Taking the material as a whole, state how many of its lines contain "beta". Write the number and nothing more.
++++++
Organism: Streptomyces malaysiensis. Proteins placed by automatic annotation (unreviewed entries).

Member: 3-hydroxyacyl-CoA dehydrogenase (EC 1.1.1.35). Genes: SMF913_27300 (A0A2J7YUX9), SMF913_27719 (A0A2J7YW44)
  a (3S)-3-hydroxyacyl-CoA + NAD(+) = a 3-oxoacyl-CoA + NADH + H(+) [RHEA:22432]

Pathway: fatty acid beta-oxidation (lipid metabolism) in Streptomyces malaysiensis.
Fatty acid beta-oxidation in Nocardia puris

Class: Lipid metabolism. Proteins placed by automatic annotation (unreviewed entries).

Member: enoyl-CoA hydratase (EC 4.2.1.17); 3-hydroxyacyl-CoA dehydrogenase (EC 1.1.1.35). Genes: DFR74_11778 (A0A366D431)
  a (3S)-3-hydroxyacyl-CoA = a (2E)-enoyl-CoA + H2O [RHEA:16105]
  a (3S)-3-hydroxyacyl-CoA + NAD(+) = a 3-oxoacyl-CoA + NADH + H(+) [RHEA:22432]
  a 4-saturated-(3S)-3-hydroxyacyl-CoA = a (3E)-enoyl-CoA + H2O [RHEA:20724]
Other members. Genes: DFR74_11140 (A0A366DD46)
Organism: Brevundimonas variabilis. Proteins placed by automatic annotation (unreviewed entries).

Member: 3-hydroxyacyl-CoA dehydrogenase (EC 1.1.1.35). Genes: GGR13_000370 (A0A7W9CG26)
  a (3S)-3-hydroxyacyl-CoA + NAD(+) = a 3-oxoacyl-CoA + NADH + H(+) [RHEA:22432]

Pathway: fatty acid beta-oxidation (lipid metabolism) in Brevundimonas variabilis.
Fatty acid beta-oxidation in Colletotrichum sojae

Class: Lipid metabolism. Proteins placed by automatic annotation (unreviewed entries).

Member: enoyl-CoA hydratase 2 (EC 4.2.1.119); (3R)-hydroxyacyl-CoA dehydrogenase (EC 1.1.1.n12). Genes: CSOJ01_11542 (A0A8H6MNI7)
  a (3R)-3-hydroxyacyl-CoA = a (2E)-enoyl-CoA + H2O [RHEA:26526]
  a (3R)-3-hydroxyacyl-CoA + NAD(+) = a 3-oxoacyl-CoA + NADH + H(+) [RHEA:32711]
Other members. Genes: CSOJ01_01874 (A0A8H6N322)
Fatty acid beta-oxidation in Salegentibacter agarivorans

Class: Lipid metabolism. Proteins placed by automatic annotation (unreviewed entries).

Member: 3-hydroxyacyl-CoA dehydrogenase (EC 1.1.1.35). Genes: SAMN04488033_11427 (A0A1I2MJP2)
  a (3S)-3-hydroxyacyl-CoA + NAD(+) = a 3-oxoacyl-CoA + NADH + H(+) [RHEA:22432]
Fatty acid beta-oxidation in Agromyces albus

Class: Lipid metabolism. Proteins placed by automatic annotation (unreviewed entries).

Member: 3-hydroxyacyl-CoA dehydrogenase (EC 1.1.1.35). Genes: ESP51_11850 (A0A4Q2KXE1)
  a (3S)-3-hydroxyacyl-CoA + NAD(+) = a 3-oxoacyl-CoA + NADH + H(+) [RHEA:22432]
Fatty acid beta-oxidation in Pseudosulfitobacter pseudonitzschiae

Class: Lipid metabolism. Proteins placed by automatic annotation (unreviewed entries).

Member: long-chain-acyl-CoA dehydrogenase (EC 1.3.8.8); medium-chain acyl-CoA dehydrogenase (EC 1.3.8.7). Genes: fadE (SUH3_22735, A0A073J0X4), fadE (SULPSESMR1_00005, A0A221JVS3)
  a long-chain 2,3-saturated fatty acyl-CoA + oxidized [electron-transfer flavoprotein] + H(+) = a long-chain (2E)-enoyl-CoA + reduced [electron-transfer flavoprotein] [RHEA:17721]
  a medium-chain 2,3-saturated fatty acyl-CoA + oxidized [electron-transfer flavoprotein] + H(+) = a medium-chain (2E)-enoyl-CoA + reduced [electron-transfer flavoprotein] [RHEA:14477]
Member: 3-hydroxyacyl-CoA dehydrogenase (EC 1.1.1.35). Genes: SUH3_11720 (A0A073IWB4), SUH3_22745 (A0A073IYA0), SUH3_16720 (A0A073J1N4), SUH3_14530 (A0A073J457), fadJ (SULPSESMR1_00007, A0A221JVS7), fadB (SULPSESMR1_00252, A0A221JWH3), fadJ (SULPSESMR1_02344, A0A221K2C9)
  a (3S)-3-hydroxyacyl-CoA + NAD(+) = a 3-oxoacyl-CoA + NADH + H(+) [RHEA:22432]
Other members. Genes: SUH3_22850 (A0A073J055), SUH3_19655 (A0A073J151), SUH3_04465 (A0A073J988), caiD (SULPSESMR1_00929, A0A221JYU8), dmdD (SULPSESMR1_03318, A0A221K510)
++++++
> [Expected output]: 7